WHAT YOU HAVE TO DO:
Which lines of the entries below include "rich"? List them all.

Stored items from a collection:
- SDH2 (succinate dehydrogenase iron-sulfur protein subunit SDH2): null, classical genetics, elevated temperature (37°C), 100-1000 fold reduction in colony-forming potential after 6 days at 37 deg C PMID:15456898; null, classical genetics, incubated in water, fitness against starvation decreased relative to wild type cells PMID:21515692
- SDH4 (succinate dehydrogenase membrane anchor subunit SDH4): null, classical genetics, elevated temperature (37°C), 100-1000 fold reduction in colony-forming potential after 6 days at 37 deg C PMID:15456898
- SET1 (histone methyltransferase SET1): null, classical genetics PMID:9398665
- SIN4 (Sin4p): unspecified, classical genetics, 200-fold lower survival rate than wild type cells PMID:11139488
- SIP2 (Sip2p): null, classical genetics, 10,000-fold reduction in colony-forming potential after 25 days in water, without losing viability PMID:9748261
- SKN7 (kinase-regulated stress-responsive transcription factor SKN7): null, classical genetics, survival in stationary phase measured after pre-growth on YPG PMID:16784770
- SOD2 (superoxide dismutase SOD2): null, classical genetics, elevated temperature (37°C), 10-100 fold reduction in colony-forming potential after 9 days at 37 deg C PMID:15456898
- SPG1 (Spg1p): null, classical genetics, elevated temperature (37°C), reduction in colony-forming potential after incubation at 37 deg C in at least two of four trials PMID:15456898
- SPG3 (Spg3p): null, classical genetics, elevated temperature (37°C), reduction in colony-forming potential after incubation at 37 deg C in at least two of four trials PMID:15456898
- SPG4 (Spg4p): null, classical genetics, elevated temperature (37°C), 10-fold reduction in colony-forming potential after 9 days at 37 deg C, and after 16 days at 37 deg  PMID:15456898
- SPG5 (Spg5p): null, classical genetics, elevated temperature (37°C), 100-1000 fold reduction in colony-forming potential after 16 days at 37 deg C PMID:15456898; null, classical genetics PMID:22904326
- SSN2 (Ssn2p): unspecified, classical genetics, 200-fold lower survival rate than wild type cells PMID:11139488
- SSN3 (cyclin-dependent serine/threonine protein kinase SSN3): unspecified, classical genetics, 200-fold lower survival rate than wild type cells PMID:11139488
- SSN8 (cyclin-dependent protein serine/threonine kinase regulator SSN8): unspecified, classical genetics, 200-fold lower survival rate than wild type cells PMID:11139488
- TPK2 (cAMP-dependent protein kinase catalytic subunit TPK2): conditional, classical genetics PMID:33039554
- UBI4 (ubiquitin): null, classical genetics, lose viability within days PMID:3030556; null, classical genetics PMID:18199684
- UGP1 (UTP glucose-1-phosphate uridylyltransferase): repressible, classical genetics, severely shortened survival; prolonged in trehalose supplemented media PMID:26498530
- UIP4 (Uip4p): null, classical genetics, noticeable reduction in the viability of the null mutant relative to wt with increasing number of da PMID:41757620
- VAN1 (Van1p): null, classical genetics, viability on rich medium at 15 days decreased relative to wt PMID:2137555; null, classical genetics, 10,000-fold reduction in colony-forming potential after 25 days in water, without losing viability PMID:9748261
- VMS1 (Vms1p): null, classical genetics, stationary phase viability is even lower in the S288C background PMID:21070972
- VPS20 (ESCRT-III subunit protein VPS20): null, classical genetics, 10,000-fold reduction in colony-forming potential after 25 days in water, without losing viability PMID:9748261
- VRG4 (GDP-mannose transporter): unspecified, classical genetics, viability on rich medium at 15 days decreased relative to wt PMID:2137555
- YFH1 (ferroxidase): null, classical genetics, rapid loss of viability, as chronological lifespan reduced PMID:15130665
- YJR114W: null, classical genetics, 10,000-fold reduction in colony-forming potential after 25 days in water, without losing viability PMID:9748261
- YME1 (i-AAA protease YME1): null, classical genetics, chronological lifespan PMID:18298044
hsa-miR-548d-3p, hsa-miR-197-5p, hsa-miR-3160-3p, hsa-miR-3611, hsa-miR-4443, hsa-miR-6739-5p, hsa-miR-765, hsa-miR-650, hsa-miR-6129, hsa-miR-1273h-5p, hsa-miR-6855-5p, hsa-miR-4481, hsa-miR-3135b, hsa-miR-590-3p, hsa-miR-655-3p, hsa-miR-4433b-3p, hsa-miR-3662, hsa-miR-183-3p, hsa-miR-3153, hsa-miR-4435, hsa-miR-3132, hsa-miR-3941, hsa-miR-7-1-3p, hsa-miR-1268a, hsa-miR-548i,
hsa-miR-5698, hsa-miR-548j-5p, hsa-miR-3938, hsa-miR-6734-3p, hsa-let-7g-5p, hsa-miR-7114-5p, hsa-miR-3190-5p, hsa-miR-4781-3p, hsa-miR-3926, hsa-miR-29b-3p, hsa-miR-100-3p, hsa-miR-323b-3p, hsa-miR-526b-5p, hsa-miR-5197-3p, hsa-miR-4294, hsa-miR-4310, hsa-miR-455-3p, hsa-miR-4520-3p, hsa-miR-378a-5p, hsa-miR-769-5p, hsa-miR-939-5p, hsa-miR-4796-3p, hsa-miR-4524b-5p, hsa-miR-6511b-5p, hsa-miR-24-3p,
hsa-miR-548ak, hsa-miR-1200, hsa-miR-4726-3p, hsa-miR-93-3p, hsa-miR-545-5p, hsa-miR-4455, hsa-miR-766-5p, hsa-miR-4774-3p, hsa-miR-6873-5p, hsa-miR-4284, hsa-miR-491-5p, hsa-miR-6871-3p, hsa-miR-4313, hsa-miR-497-5p, hsa-miR-7160-5p, hsa-miR-3121-5p, hsa-miR-587, hsa-miR-2467-5p, hsa-miR-125a-3p, hsa-miR-151a-5p, hsa-miR-4258, hsa-miR-6804-5p, hsa-miR-548o-5p, hsa-miR-6813-5p, hsa-miR-4680-5p,
hsa-miR-6733-5p, hsa-miR-302c-5p, hsa-miR-136-5p, hsa-miR-651-3p, hsa-miR-122-5p, hsa-miR-4438, hsa-miR-6848-3p, hsa-miR-2681-3p, hsa-miR-4314, hsa-miR-300, hsa-miR-4789-5p, hsa-miR-6788-5p, hsa-miR-92a-2-5p, hsa-miR-634, hsa-miR-938, hsa-miR-548b-5p, hsa-miR-4452, hsa-miR-4757-5p, hsa-miR-4661-5p, hsa-miR-6827-3p, hsa-miR-6849-3p, hsa-miR-5189-3p, hsa-miR-567, hsa-miR-6810-3p, hsa-miR-6791-3p,
hsa-miR-4254, hsa-miR-6890-3p, hsa-miR-548j-3p, hsa-miR-6513-5p, hsa-miR-6772-3p, hsa-miR-329-5p, hsa-miR-302a-3p, hsa-miR-548ah-3p, hsa-miR-519c-3p, hsa-miR-4705, hsa-miR-15b-5p, hsa-miR-6722-5p, hsa-miR-504-3p, hsa-miR-20b-5p, hsa-miR-373-5p, hsa-miR-4716-3p, hsa-miR-143-3p, hsa-miR-4673, hsa-miR-1229-5p, hsa-miR-6716-5p, hsa-miR-127-5p, hsa-miR-1307-3p, hsa-miR-3194-5p, hsa-miR-4264, hsa-miR-26a-5p,
hsa-miR-1268b, hsa-miR-1304-5p, hsa-miR-615-3p, hsa-miR-16-1-3p, hsa-miR-7151-5p, hsa-miR-7-2-3p, hsa-miR-6499-3p, hsa-miR-618, hsa-miR-887-5p, hsa-miR-6799-5p, hsa-miR-4769-5p, hsa-miR-6726-5p, hsa-miR-568, hsa-miR-3180-5p, hsa-miR-4256, hsa-miR-6786-5p, hsa-miR-324-3p, hsa-miR-486-3p, hsa-miR-3679-3p, hsa-miR-548as-5p, hsa-miR-4740-3p, hsa-miR-7110-5p, hsa-miR-6821-3p, hsa-miR-380-5p, hsa-miR-1912-3p,
hsa-miR-4648, hsa-miR-495-3p, hsa-miR-4720-5p, hsa-miR-548ae-5p, hsa-miR-4645-5p, hsa-miR-6832-5p, hsa-miR-196a-3p, hsa-miR-6128, hsa-miR-548am-3p, hsa-miR-548aj-5p, hsa-miR-8054, hsa-miR-640, hsa-miR-1233-5p, hsa-miR-2278, hsa-miR-383-3p, hsa-miR-548g-5p, hsa-miR-6134, hsa-miR-140-5p, hsa-miR-653-3p, hsa-miR-4426, hsa-miR-4524a-5p, hsa-miR-299-5p, hsa-miR-759, hsa-miR-623, hsa-miR-142-5p,
hsa-miR-544b, hsa-miR-6730-5p, hsa-miR-6794-5p, hsa-miR-130b-3p, hsa-miR-6088, hsa-miR-372-3p, hsa-miR-532-3p, hsa-miR-6807-3p, hsa-miR-6131, hsa-miR-1292-3p, hsa-miR-218-5p, hsa-miR-4739, hsa-miR-6757-3p, hsa-miR-3919, hsa-miR-6504-3p, hsa-miR-6877-3p, hsa-miR-4668-5p, hsa-miR-6777-3p, hsa-miR-6782-5p, hsa-miR-4494, hsa-miR-7851-3p, hsa-miR-4703-3p, hsa-miR-197-3p, hsa-miR-302b-3p, hsa-miR-432-3p,
hsa-miR-548am-5p, hsa-miR-6506-5p, hsa-miR-593-5p, hsa-miR-6746-5p, hsa-miR-3188, hsa-miR-331-3p, hsa-miR-1913, hsa-miR-1976, hsa-miR-6732-3p, hsa-miR-26a-2-3p, hsa-miR-4709-5p, hsa-miR-1207-5p, hsa-miR-8055, hsa-miR-769-3p, hsa-miR-6778-5p, hsa-miR-15b-3p, hsa-miR-8069, hsa-miR-6778-3p, hsa-miR-5000-3p, hsa-miR-1343-5p, hsa-miR-4292, hsa-miR-194-3p, hsa-miR-1225-3p, hsa-miR-4640-5p, hsa-let-7i-5p,
hsa-miR-4276, hsa-miR-4423-5p, hsa-miR-6836-3p, hsa-let-7b-5p, hsa-miR-4762-3p, hsa-miR-151a-3p, hsa-miR-1244, hsa-miR-30a-5p, hsa-miR-1295b-5p, hsa-miR-5571-5p, hsa-miR-502-3p, hsa-miR-7162-3p, hsa-miR-3197, hsa-miR-548c-3p, hsa-miR-4779, hsa-miR-3128, hsa-miR-588, hsa-miR-548k, hsa-miR-335-5p, hsa-miR-92a-3p, hsa-miR-4756-3p, hsa-miR-6807-5p, hsa-miR-510-5p, hsa-miR-325, hsa-miR-4436a,
hsa-miR-6771-5p, hsa-miR-532-5p, hsa-miR-374c-5p, hsa-miR-619-5p, hsa-miR-3616-3p, hsa-miR-4635, hsa-miR-4722-5p, hsa-miR-7854-3p, hsa-miR-548ar-5p, hsa-miR-301b-3p, hsa-miR-6516-5p, hsa-miR-223-5p, hsa-miR-6127, hsa-miR-548s, hsa-miR-340-5p, hsa-miR-665, hsa-miR-3943, hsa-miR-6779-5p, hsa-miR-20a-5p, hsa-miR-4795-3p, hsa-miR-4786-3p, hsa-miR-5011-5p, hsa-miR-1321, hsa-miR-5047, hsa-miR-3928-5p,
hsa-miR-1972, hsa-miR-3149, hsa-miR-7852-3p, hsa-miR-4446-5p, hsa-miR-3666, hsa-miR-548ay-5p, hsa-miR-485-5p, hsa-miR-490-3p, hsa-miR-548au-5p, hsa-miR-30b-3p, hsa-miR-2052, hsa-miR-5007-3p, hsa-miR-548h-3p, hsa-miR-3672, hsa-miR-4510, hsa-let-7e-5p, hsa-miR-5196-5p, hsa-miR-3187-3p, hsa-miR-4728-5p, hsa-miR-5682, hsa-miR-5580-5p, hsa-miR-371a-5p, hsa-miR-330-5p, hsa-miR-5707, hsa-miR-5688,
hsa-miR-6861-5p, hsa-miR-27a-3p, hsa-miR-548aq-5p, hsa-miR-548bb-5p, hsa-miR-3920, hsa-miR-6504-5p, hsa-miR-193b-5p, hsa-miR-548t-3p, hsa-miR-6086, hsa-miR-431-5p, hsa-miR-4794, hsa-miR-1233-3p, hsa-miR-33a-5p, hsa-miR-6797-5p, hsa-miR-5787, hsa-miR-423-3p, hsa-miR-144-5p, hsa-miR-320a-3p, hsa-miR-4463, hsa-miR-1229-3p, hsa-miR-548x-3p, hsa-miR-3681-3p, hsa-miR-4650-5p, hsa-miR-6133, hsa-miR-6799-3p,
Organism: Mus musculus
Source: miEAA, GO Annotations indirect mature

microRNAs (1):
mmu-miR-503-5p

microRNA set: choriogonadotropin hormone binding (GO:0038106)
# smooth endoplasmic reticulum

Organism: Homo sapiens
Source: Harmonizome dataset GO Cellular Component Annotations 2025
Set type: cellular component
Association: gene-cellular component associations from curated gene annotations
Measurement: association by literature curation

The smooth endoplasmic reticulum (smooth ER or SER) has no ribosomes attached to it. The smooth ER is the recipient of the proteins synthesized in the rough ER. Those proteins to be exported are passed to the Golgi complex, the resident proteins are returned to the rough ER and the lysosomal proteins after phosphorylation of their mannose residues are passed to the lysosomes. Glycosylation of the glycoproteins also continues. The smooth ER is the site of synthesis of lipids, including the phospholipids. The membranes of the smooth ER also contain enzymes that catalyze a series of reactions to detoxify both lipid-soluble drugs and harmful products of metabolism. Large quantities of certain compounds such as phenobarbital cause an increase in the amount of the smooth ER. (Gene Ontology, GO_0005790)

Genes (20):
APOB, RPL15, RYR3, TTYH1, SYVN1, FTCD, AQP8, PSEN1, HSD3B1, HYOU1, RYR1, TH, STX17, HSD3B2, MYO1D, RYR2, ERP29, CASQ1, SLMAP, GBA2

Link: http://amigo.geneontology.org/amigo/term/GO:0005790
Organism: Rattus norvegicus
Source: Gene Ontology annotations
Aspect: biological process
Evidence codes: IBA biological aspect of ancestor; ISO sequence orthology; ISS sequence or structural similarity

Genes annotated directly (3):
- Cacna1c (calcium voltage-gated channel subunit alpha1 C): involved in, ISS; ISO
- Scn2b (sodium voltage-gated channel beta subunit 2): acts upstream of or within positive effect, ISO | involved in, IBA
- Scn4b (sodium voltage-gated channel beta subunit 4): involved in, IBA

Genes annotated directly: acts upstream of or within, ISO (9):
Slc4a3, Scn10a, Gja1, Mir208a, Sptbn4, Rbfox2, Zmpste24, Gja5, Scn3b

Genes annotated directly: involved in, ISO (4):
- Abcc9 (ATP binding cassette subfamily C member 9)
- Kcnq1 (potassium voltage-gated channel subfamily Q member 1)
- Scn1b (sodium voltage-gated channel beta subunit 1)
- Tmem65 (transmembrane protein 65)

Further genes annotated to more specific terms (42):
- Cav1 (caveolin 1)
- Cxadr (CXADR cell adhesion molecule)
- Cacna1g (calcium voltage-gated channel subunit alpha1 G)
- Bin1 (bridging integrator 1)
- Kcne4 (potassium voltage-gated channel subfamily E regulatory subunit 4)
- Cacna1d (calcium voltage-gated channel subunit alpha1 D)
- Hcn4 (hyperpolarization activated cyclic nucleotide-gated potassium channel 4)
- Kcnj5 (potassium inwardly-rectifying channel, subfamily J, member 5)
- Isl1 (ISL LIM homeobox 1)
- Nup155 (nucleoporin 155)
- Jup (junction plakoglobin)
- Tnni3k (TNNI3 interacting kinase)
- Kcnd3 (potassium voltage-gated channel subfamily D member 3)
- Slc9a1 (solute carrier family 9 member A1)
- Cacnb2 (calcium voltage-gated channel auxiliary subunit beta 2)
- Slc8a1 (solute carrier family 8 member A1)
- Trpm4 (transient receptor potential cation channel, subfamily M, member 4)
- Tbx5 (T-box transcription factor 5)
- Ank2 (ankyrin 2)
- Kcne5 (potassium voltage-gated channel subfamily E regulatory subunit 5)
- Cacna2d1 (calcium voltage-gated channel auxiliary subunit alpha2delta 1)
- Src (SRC proto-oncogene, non-receptor tyrosine kinase)
- Ryr2 (ryanodine receptor 2)
- Kcna5 (potassium voltage-gated channel subfamily A member 5)
- Gjc1 (gap junction protein, gamma 1)
- Ace (angiotensin I converting enzyme)
- Akap9 (A-kinase anchoring protein 9)
- Dsp (desmoplakin)
- Kcne2 (potassium voltage-gated channel subfamily E regulatory subunit 2)
- Ctnna3 (catenin alpha 3)
- Gjd3 (gap junction protein, delta 3)
- Pln (phospholamban)
- Kcne3 (potassium voltage-gated channel subfamily E regulatory subunit 3)
- Kcnn2 (potassium calcium-activated channel subfamily N member 2)
- Kcnj2 (potassium inwardly-rectifying channel, subfamily J, member 2)
- Dsc2 (desmocollin 2)
- Kcne1 (potassium voltage-gated channel subfamily E regulatory subunit 1)
- Dsg2 (desmoglein 2)
- Scn5a (sodium voltage-gated channel alpha subunit 5)
- Kcnh2 (potassium voltage-gated channel subfamily H member 2)
- Pkp2 (plakophilin 2)
- Kcnh6 (potassium voltage-gated channel subfamily H member 6)

GO term: cardiac conduction
Transfer of an organized electrical impulse across the heart to coordinate the contraction of cardiac muscles. The process begins with generation of an action potential (in the sinoatrial node (SA) in humans) and ends with a change in the rate, frequency, or extent of the contraction of the heart muscles.
Identifier: GO:0061337
Parent terms: is a regulation of heart contraction
Child terms with annotated genes: cell communication involved in cardiac conduction (34); regulation of heart rate by cardiac conduction (39); regulation of the force of heart contraction by cardiac conduction (2)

TASK OUTPUT:
- VAN1 (Van1p): null, classical genetics, viability on rich medium at 15 days decreased relative to wt PMID:2137555; null, classical genetics, 10,000-fold reduction in colony-forming potential after 25 days in water, without losing viability PMID:9748261
- VRG4 (GDP-mannose transporter): unspecified, classical genetics, viability on rich medium at 15 days decreased relative to wt PMID:2137555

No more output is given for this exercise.